Upham's Euophrys Jumping Spider

Scientific classification
- Kingdom: Animalia
- Phylum: Arthropoda
- Subphylum: Chelicerata
- Class: Arachnida
- Order: Araneae
- Infraorder: Araneomorphae
- Family: Salticidae
- Genus: Euophrys
- Species: E. uphami
- Binomial name: Euophrys uphami (G. W. Peckham & E. G. Peckham, 1903)
- Synonyms: Sittacus uphamii Peckham & Peckham, 1903 ; Sitticus uphami Prószyński, 1976 ;

= Euophrys uphami =

- Authority: (G. W. Peckham & E. G. Peckham, 1903)

Species of spider

Euophrys uphami is a species of jumping spider in the family Salticidae. It is endemic to South Africa and is commonly known as Upham's Euophrys jumping spider.

==Distribution==
Euophrys uphami is found in South Africa, where it is known from the Western Cape province. Locations include Newlands Forest in Cape Town, Wynberg Caves, Kalk Bay Mountains, and Wynberg.

==Habitat and ecology==
Euophrys uphami inhabits the Fynbos biome at an altitude of 17 m above sea level.

They are ground-dwellers and the type was sampled from a cave.

==Conservation==
Euophrys uphami is listed as Data Deficient by the South African National Biodiversity Institute.

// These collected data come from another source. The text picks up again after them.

# Cationic antimicrobial peptide (CAMP) resistance - Bradyrhizobium genosp. P
KEGG pathway bgep01503
Organism: Bradyrhizobium genosp. P (Prokaryotes > Bacteria > Alphaproteobacteria > Bradyrhizobium)
Class: Human Diseases > Drug resistance: antimicrobial

Cationic antimicrobial peptides (CAMPs) play an important role in host defense against microbial infection and are key components of the innate immune response. These are found among all classes of life ranging from prokaryotes to humans. In addition to the natural peptides, thousands of synthetic variants have been produced. CAMPs weaken the integrity of the bacterial inner and outer membranes and subsequently kill bacterial cells. On the other hand, bacteria have developed a number of mechanisms against CAMPs. These resistance mechanisms include decreased affinity to CAMPs by substitution of anionic cell surface constituents with cationic molecules; biosynthesis and crosslinking of cell envelope components; external trapping mechanisms that bind or neutralize the CAMPs by direct secretion of proteins, or the release of CAMPs binding molecules from the host cell surface; membrane efflux pumps; and production of peptidases.

Interactions and regulation (reference wiring, genes placed by orthology):
* ACP2YO_14625 [acrA] group (ACP2YO_14625 [acrA], ACP2YO_28940 [acrA], ACP2YO_31820 [acrA], ACP2YO_35550 [acrA], ACP2YO_42840 [acrA], ACP2YO_43615 [acrA], ACP2YO_47600 [acrA]) binds ACP2YO_02815 [acrB] group (ACP2YO_02815 [acrB], ACP2YO_18145 [acrB], ACP2YO_28945 [acrB], ACP2YO_31825 [acrB], ACP2YO_35555 [acrB], ACP2YO_42845 [acrB], ACP2YO_43610 [acrB], ACP2YO_46470 [acrB], ACP2YO_47595 [acrB]).
* The complex of ACP2YO_14625 [acrA] group + ACP2YO_02815 [acrB] group binds ACP2YO_24780 [tolC]/ACP2YO_31345 [tolC].
* lpxA activates KDO2-lipid A.

Genes:
* ACP2YO_25875: N-acetylmuramoyl-L-alanine amidase [K01448; EC 3.5.1.28]
* ACP2YO_30625: Do family serine endopeptidase [K04771; EC 3.4.21.107]
* ACP2YO_37695: Do family serine endopeptidase [K04771; EC 3.4.21.107]
* ACP2YO_46980: Do family serine endopeptidase [K04771; EC 3.4.21.107]
* ACP2YO_14625: efflux RND transporter periplasmic adaptor subunit [K03585]
* ACP2YO_28940: efflux RND transporter periplasmic adaptor subunit [K03585]
* ACP2YO_31820: efflux RND transporter periplasmic adaptor subunit [K03585]
* ACP2YO_35550: efflux RND transporter periplasmic adaptor subunit [K03585]
* ACP2YO_42840: efflux RND transporter periplasmic adaptor subunit [K03585]
* ACP2YO_43615: efflux RND transporter periplasmic adaptor subunit [K03585]
* ACP2YO_47600: efflux RND transporter periplasmic adaptor subunit [K03585]
* ACP2YO_02815: efflux RND transporter permease subunit [K18138]
* ACP2YO_18145: efflux RND transporter permease subunit [K18138]
* ACP2YO_28945: efflux RND transporter permease subunit [K18138]
* ACP2YO_31825: efflux RND transporter permease subunit [K18138]
* ACP2YO_35555: efflux RND transporter permease subunit [K18138]
* ACP2YO_42845: efflux RND transporter permease subunit [K18138]
* ACP2YO_43610: multidrug efflux RND transporter permease subunit [K18138]
* ACP2YO_46470: efflux RND transporter permease subunit [K18138]
* ACP2YO_47595: efflux RND transporter permease subunit [K18138]
* ACP2YO_24780: TolC family outer membrane protein [K12340]
* ACP2YO_31345: TolC family outer membrane protein [K12340]
* lpxA (ACP2YO_23140): (GenBank) acyl-ACP--UDP-N-acetylglucosamine O-acyltransferase [K00677; EC 2.3.1.129]
Target: ZSCAN1
Organism: Homo sapiens
Evidence: text mining, prediction, high-throughput screens or automatic expansion of pathway diagrams; not curated as such by hand
Identifier: Q8NBB4
Protein name: Zinc finger and SCAN domain-containing protein 1

Text-mined or predicted regulation:
Transcription factors without a cited paper, each regulates transcription of ZSCAN1: CEBPA, EGR1, PRDM14 [PAZAR, DoRothEA confidence D]

Intercellular roles and location: intracellular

Some more sampling is needed to collect the female and determine the species' range.

==Taxonomy==
Euophrys uphami was originally described by G. W. Peckham and E. G. Peckham in 1903 as Sittacus uphamii, with the type locality given only as Cape Colony. The species was later placed in the genus Sitticus by Prószyński in 1976 and considered misplaced in that genus in 1987. Wesołowska transferred it to Euophrys in 2012. The species was redescribed by Wesołowska in 2012, with remarks from Prószyński, Lissner, and Schäfer in 2018.